Description of the task = Repeat, exactly as written, the lines of the records below from the first through the line with "74. SUF [2Fe-2S] Synthesis II (S2FE2SS2)", but none past it.

Entries supplied =
73. SUF [2Fe-2S] regeneration (S2FE2SR)
   [2Fe-1S] desulfurated iron-sulfur cluster + ATP + H2O + SufBCD scaffold complex + SufSE with bound sulfur → ADP + 5 H+ + Phosphate + SufBCD with bound [2Fe-2S] cluster + SufSE sulfur acceptor complex  (cytosol)
   Genes: b1681_missing and b1679_missing and LR3_RS08305 and LR3_RS08315 and LR3_RS08295

74. SUF [2Fe-2S] Synthesis II (S2FE2SS2)
   ATP + Flavin adenine dinucleotide reduced + 2 Fe2+ + H2O + SufBCD with bound [2Fe-2S] cluster + 2 SufSE with bound sulfur → ADP + Flavin adenine dinucleotide oxidized + 7 H+ + Phosphate + SufBCD with two bound [2Fe-2S] clusters + 2 SufSE sulfur acceptor complex  (cytosol)
   Genes: LR3_RS08315 and LR3_RS08295 and LR3_RS08305 and b1681_missing and b1679_missing

75. SUF [4Fe-4S] Reduction (S4FE4SR)
   Flavin adenine dinucleotide reduced + 2 H+ + SufBCD with two bound [2Fe-2S] clusters → Flavin adenine dinucleotide oxidized + SufBCD with bound [4Fe-4S] cluster  (cytosol)
   Genes: b1681_missing and LR3_RS08315 and LR3_RS08295

76. SUF [4Fe-4S] Transfer (S4FE4ST)
   4 H+ + SufBCD with bound [4Fe-4S] cluster → [4Fe-4S] iron-sulfur cluster + SufBCD scaffold complex  (cytosol)
   Genes: b1684_missing and LR3_RS08315 and b1681_missing and LR3_RS08295

77. SUF [2Fe-2S] Synthesis (S2FE2SS)
   ATP + Flavin adenine dinucleotide reduced + 2 Fe2+ + H2O + SufBCD scaffold complex + 2 SufSE with bound sulfur → ADP + Flavin adenine dinucleotide oxidized + 7 H+ + Phosphate + SufBCD with bound [2Fe-2S] cluster + 2 SufSE sulfur acceptor complex  (cytosol)
   Genes: LR3_RS08315 and LR3_RS08295 and LR3_RS08305 and b1681_missing and b1679_missing

78. SUF [2Fe-2S] Transfer (S2FE2ST)
   4 H+ + SufBCD with bound [2Fe-2S] cluster → [2Fe-2S] iron-sulfur cluster + SufBCD scaffold complex  (cytosol)
   Genes: b1684_missing and LR3_RS08315 and b1681_missing and LR3_RS08295

79. SUF Cysteine desulfuration (SCYSDS)
   L-Cysteine + SufSE sulfur acceptor complex → L-Alanine + SufSE with bound sulfur  (cytosol)
   Genes: LR3_RS08305 and b1679_missing

Genes: LR3_RS01100, LR3_RS09435, b0870_missing, LR3_RS03465, LR3_RS01945, LR3_RS03210, LR3_RS03220, LLMG_RS06800_missing, LR3_RS00125, LR3_RS07455, LR3_RS08335, LR3_RS07445, LR3_RS06960, LR3_RS06760, LR3_RS07450, LR3_RS07285, LR3_RS06060, LLMG_RS06475_missing, lp_2532_missing, LR3_RS08845, LAR_RS05685_missing, LR3_RS07985, LR3_RS09285, b2927_missing, LR3_RS09060, LR3_RS03340, LR3_RS05245, LR3_RS07665, b0475_missing, b1019_missing, LR3_RS01600, lp_0850_missing, b2784_missing, LR3_RS09690, LR3_RS05155, lp_2324_missing, LR3_RS07065, lp_0369_missing, LR3_RS04305, lp_1253_missing, lp_1822_missing, LR3_RS07460, lp_0293_missing, LR3_RS00415, LAR_RS00295_missing, LR3_RS03570, LLMG_RS02355_missing, LR3_RS03885, b2418_missing, LR3_RS07465, b2529_missing, LR3_RS01105, LLMG_RS02185_missing, LR3_RS05545, b0784_missing, lp_1479_missing, LR3_RS03515, b3996_missing, LR3_RS04535, LR3_RS08505, LLMG_RS01240_missing, LR3_RS07235, b4390_missing, LR3_RS04480, LR3_RS03360, LR3_RS03375, LR3_RS03390, LR3_RS05880, LR3_RS06925, LR3_RS01290, b0766_missing, b0446_missing, b3826_missing, LR3_RS00390, b1681_missing, b1679_missing, LR3_RS08305, LR3_RS08315, LR3_RS08295, b1684_missing, LR3_RS03085, LR3_RS03455, b3990_missing, LR3_RS00090, b4407_missing, LR3_RS03890, LLMG_RS05635_missing, LR3_RS01540, lp_1134_missing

Reply to the task =
73. SUF [2Fe-2S] regeneration (S2FE2SR)
   [2Fe-1S] desulfurated iron-sulfur cluster + ATP + H2O + SufBCD scaffold complex + SufSE with bound sulfur → ADP + 5 H+ + Phosphate + SufBCD with bound [2Fe-2S] cluster + SufSE sulfur acceptor complex  (cytosol)
   Genes: b1681_missing and b1679_missing and LR3_RS08305 and LR3_RS08315 and LR3_RS08295

74. SUF [2Fe-2S] Synthesis II (S2FE2SS2)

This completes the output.